Black Sun (Photobook)
By Soren Solker | Edition Circle, Denmark 2021.

Ancient peoples thought you could read the future in the movement of birds.  Solker’s astonishing pictures of murmurations might revive the idea.  These are not photoshopped images, he says not a single bird has been added or excluded.

A life in Parts (Biography)
By Brian Cranson | Seven Dials 2017.

I’m not big on biography, but this is a straight-forward, down to earth memoire from an actor who knows how lucky he is to have got the parts he’s had. From a difficult family upbringing to Malcolm in the Middle’s Dad, to Breaking Bads, Walter White he expresses himself with warmth, humour and humility.

Sandra Cate

Free: A Child and a Country at the End of History
By Lea Ypi | W. W. Norton 2021

A young Albanian woman comes of age as her country breaks from its authoritarian, socialist past as a Soviet satellite to attempt a “free” capitalist path forward. With humor, compassion and keen observations, Ypi learns of the lies that shaped her worldview and yet opened her future, to confront the many shaded meanings of freedom. 

When the Mountains Dance: Love, Loss and Hope in the Heart of Italy
By Christine Toomey | Weidenfeld & Nicolson 2023 (Amazon)

How do communities survive, thrive, or even disintegrate after major earthquakes? Christine Toomey considers these questions through a very personal lens — her beloved home in Amadola, Italy, damaged by the 2016 earthquake and the former home of a priest who asked the same questions of earlier earthquake tragedies. Her moving account, graceful and profound, encourages those living in earthquake-prone areas to meditate on their risks and consequences. 

Stuart Freedman

Caste Matters
By Suraj Yendge. India Viking 2019 (Powell’s Books)

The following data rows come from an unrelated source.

Pathway: 2-Oxocarboxylic acid metabolism - Leuconostoc garlicum
KEGG pathway lgc01210
Organism: Leuconostoc garlicum (Prokaryotes > Bacteria > Bacilli > Leuconostoc)
Class: Pathway map

Ornithine biosynthesis, glutamate => ornithine (module M00028, partly present)
Step 1: L-Glutamate => N-Acetyl-L-glutamate. Acetyl-CoA + L-Glutamate <=> CoA + N-Acetyl-L-glutamate (R00259, EC 2.3.1.1). Catalysed by glutamate N-acetyltransferase / amino-acid N-acetyltransferase: A9176_02835.
Step 2: N-Acetyl-L-glutamate => N-Acetyl-L-glutamate 5-phosphate. Reaction R02649. No gene of this genome is placed on this step.
Step 3: N-Acetyl-L-glutamate 5-phosphate => N-Acetyl-L-glutamate 5-semialdehyde. Reaction R03443. No gene of this genome is placed on this step.
Step 4: N-Acetyl-L-glutamate 5-semialdehyde => N-Acetylornithine. N-Acetylornithine + 2-Oxoglutarate <=> N-Acetyl-L-glutamate 5-semialdehyde + L-Glutamate (R02283, EC 2.6.1.11). Catalysed by acetylornithine/N-succinyldiaminopimelate aminotransferase: argD (A9176_02825).
Step 5: N-Acetylornithine => L-Ornithine. N-Acetylornithine + L-Glutamate <=> L-Ornithine + N-Acetyl-L-glutamate (R02282, EC 2.3.1.35). Catalysed by glutamate N-acetyltransferase / amino-acid N-acetyltransferase: A9176_02835.

Further reactions
- Pyruvate => (S)-2-Acetolactate. (S)-2-Acetolactate + CO2 <=> 2 Pyruvate (R00226, EC 2.2.1.6). Catalysed by acetolactate synthase I/II/III large subunit: A9176_04390.
- 3-Methyl-2-oxobutanoic acid <=> L-Valine. L-Valine + 2-Oxoglutarate <=> 3-Methyl-2-oxobutanoic acid + L-Glutamate (R01214, EC 2.6.1.42). Catalysed by branched-chain amino acid aminotransferase: A9176_07515.
- 2-Oxobutanoate => (S)-2-Aceto-2-hydroxybutanoate. Pyruvate + 2-Oxobutanoate <=> (S)-2-Aceto-2-hydroxybutanoate + CO2 (R08648, EC 2.2.1.6). Catalysed by acetolactate synthase I/II/III large subunit: A9176_04390.
- (S)-3-Methyl-2-oxopentanoic acid <=> L-Isoleucine. L-Isoleucine + 2-Oxoglutarate <=> (S)-3-Methyl-2-oxopentanoic acid + L-Glutamate (R02199, EC 2.6.1.42). Catalysed by branched-chain amino acid aminotransferase: A9176_07515.
- L-Aspartate => 4-Phospho-L-aspartate. ATP + L-Aspartate <=> ADP + 4-Phospho-L-aspartate (R00480, EC 2.7.2.4). Catalysed by aspartate kinase: A9176_06175.
- 4-Phospho-L-aspartate => L-Aspartate 4-semialdehyde. L-Aspartate 4-semialdehyde + Orthophosphate + NADP+ <=> 4-Phospho-L-aspartate + NADPH + H+ (R02291, EC 1.2.1.11). Catalysed by aspartate-semialdehyde dehydrogenase: A9176_01990.
- 2-Oxoglutarate => Succinyl-CoA. 2-Oxoglutarate + CoA + NAD+ <=> Succinyl-CoA + CO2 + NADH + H+ (R08549, EC 1.2.1.105). Catalysed by dihydrolipoyl dehydrogenase: A9176_04550.
- 2-Oxoadipate => Glutaryl-CoA. 2-Oxoadipate + CoA + NAD+ <=> Glutaryl-CoA + CO2 + NADH + H+ (R01933, EC 1.2.1.-). Catalysed by dihydrolipoyl dehydrogenase: A9176_04550.
- 2-Oxoadipate <=> L-2-Aminoadipate. L-2-Aminoadipate + 2-Oxoglutarate <=> 2-Oxoadipate + L-Glutamate (R01939, EC 2.6.1.39). Catalysed by 2-aminoadipate transaminase: A9176_06445.
- Pyruvate => Acetyl-CoA. Pyruvate + CoA + NAD+ <=> Acetyl-CoA + CO2 + NADH + H+ (R00209, EC 1.2.1.104). Catalysed by pyruvate dehydrogenase E1 component subunit alpha: A9176_04535; pyruvate dehydrogenase E1 component subunit beta: A9176_04540; dihydrolipoyl dehydrogenase: A9176_04550; pyruvate dehydrogenase E2 component (dihydrolipoyllysine-residue acetyltransferase): A9176_04545.
- (S)-2-Acetolactate => (R)-Acetoin. (S)-2-Acetolactate <=> (R)-Acetoin + CO2 (R02948, EC 4.1.1.5). Catalysed by acetolactate decarboxylase: A9176_04670.
- 3-Methyl-2-oxobutanoic acid => 2-Methylpropanoyl-CoA. 3-Methyl-2-oxobutanoic acid + CoA + NAD+ <=> 2-Methylpropanoyl-CoA + CO2 + NADH + H+ (R01210, EC 1.2.1.25). Catalysed by dihydrolipoyl dehydrogenase: A9176_04550.
- 2-Oxobutanoate <=> (S)-2-Aminobutanoate. (S)-2-Aminobutanoate + 2-Oxoglutarate <=> 2-Oxobutanoate + L-Glutamate (R10991, EC 2.6.1.42). Catalysed by branched-chain amino acid aminotransferase: A9176_07515.
- (S)-3-Methyl-2-oxopentanoic acid => (S)-2-Methylbutanoyl-CoA. (S)-3-Methyl-2-oxopentanoic acid + CoA + NAD+ <=> (S)-2-Methylbutanoyl-CoA + CO2 + NADH + H+ (R03171, EC 1.2.1.25). Catalysed by dihydrolipoyl dehydrogenase: A9176_04550.
- 4-Methyl-2-oxopentanoate <=> L-Leucine. L-Leucine + 2-Oxoglutarate <=> 4-Methyl-2-oxopentanoate + L-Glutamate (R01090, EC 2.6.1.42). Catalysed by branched-chain amino acid aminotransferase: A9176_07515.
- 4-Methyl-2-oxopentanoate => 3-Methylbutanoyl-CoA. 4-Methyl-2-oxopentanoate + CoA + NAD+ <=> 3-Methylbutanoyl-CoA + CO2 + NADH + H+ (R01651, EC 1.2.1.25). Catalysed by dihydrolipoyl dehydrogenase: A9176_04550.
- L-Alanine <=> Pyruvate. L-Alanine + Glyoxylate <=> Pyruvate + Glycine (R00369, EC 2.6.1.-). Catalysed by 2-aminoadipate transaminase: A9176_06445.
- Links 2-Oxo-5-methylthiopentanoic acid and Homomethionine. 2-Oxo-5-methylthiopentanoic acid + L-Amino acid <=> Homomethionine + 2-Oxo acid (R08622, EC 2.6.1.-). Catalysed by branched-chain amino acid aminotransferase: A9176_07515.
- Links 2-Oxo-6-methylthiohexanoic acid and Dihomomethionine. 2-Oxo-6-methylthiohexanoic acid + L-Amino acid <=> Dihomomethionine + 2-Oxo acid (R08626, EC 2.6.1.-). Catalysed by branched-chain amino acid aminotransferase: A9176_07515.

Modules complete in this genome
- Pyruvate oxidation, pyruvate => acetyl-CoA (M00307)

A really disturbing but important work on Dalits in India by a young Dalit scholar. Might be tricky to get because it’s published in India by Penguin/Viking but I finally got a copy

The Bell of Old Tokyo
By Anna Sherman. Picador USA 2020 (Powell’s Books

A bit of a masterpiece in that it weaves reportage about Tokyo in with interviews about the bells at different points (usually temples) of the city and as such is a discussion about the wider and changing Japanese culture. 

The Seven Moons of Maali Almeida
By Shehan Karuntilaka. W. W. Norton 2022 (Powell’s Books)

Won the Booker – A story told from beyond the grave by a Sri Lankan photojournalist. I can’t really say more because it’ll give the game an away – but it’s cracking.

Weaponsing Anti-Semitism: How the Israel Lobby Brought Down Jeremy Corbnyn
By Asa Winstanley OR Books 2023. (Powell’s Books)

Now, out of all the books, I think as a scholarly work of journalism this is the stand out. Absolutely forensic detailing of Israeli government interference in the democratic process (it also touches on Bernie). I read this in one sitting. TBH, I am only half Jewish and I don’t know how you feel about Israel or the Zionist project (you can probably guess my views) but this is a story that touches us all and it’s important.

Peter Olney

Our Migrant Souls: A Meditation on Race and the Meanings and Myths of “Latino”
Hector Tobar Farrar | Straus and Giroux 2023

A wonderful exposition on Latinos in the USA written by the son of Guatemalan immigrants, a prominent journalist in California. As its title suggests, it is a meditation not a political diatribe.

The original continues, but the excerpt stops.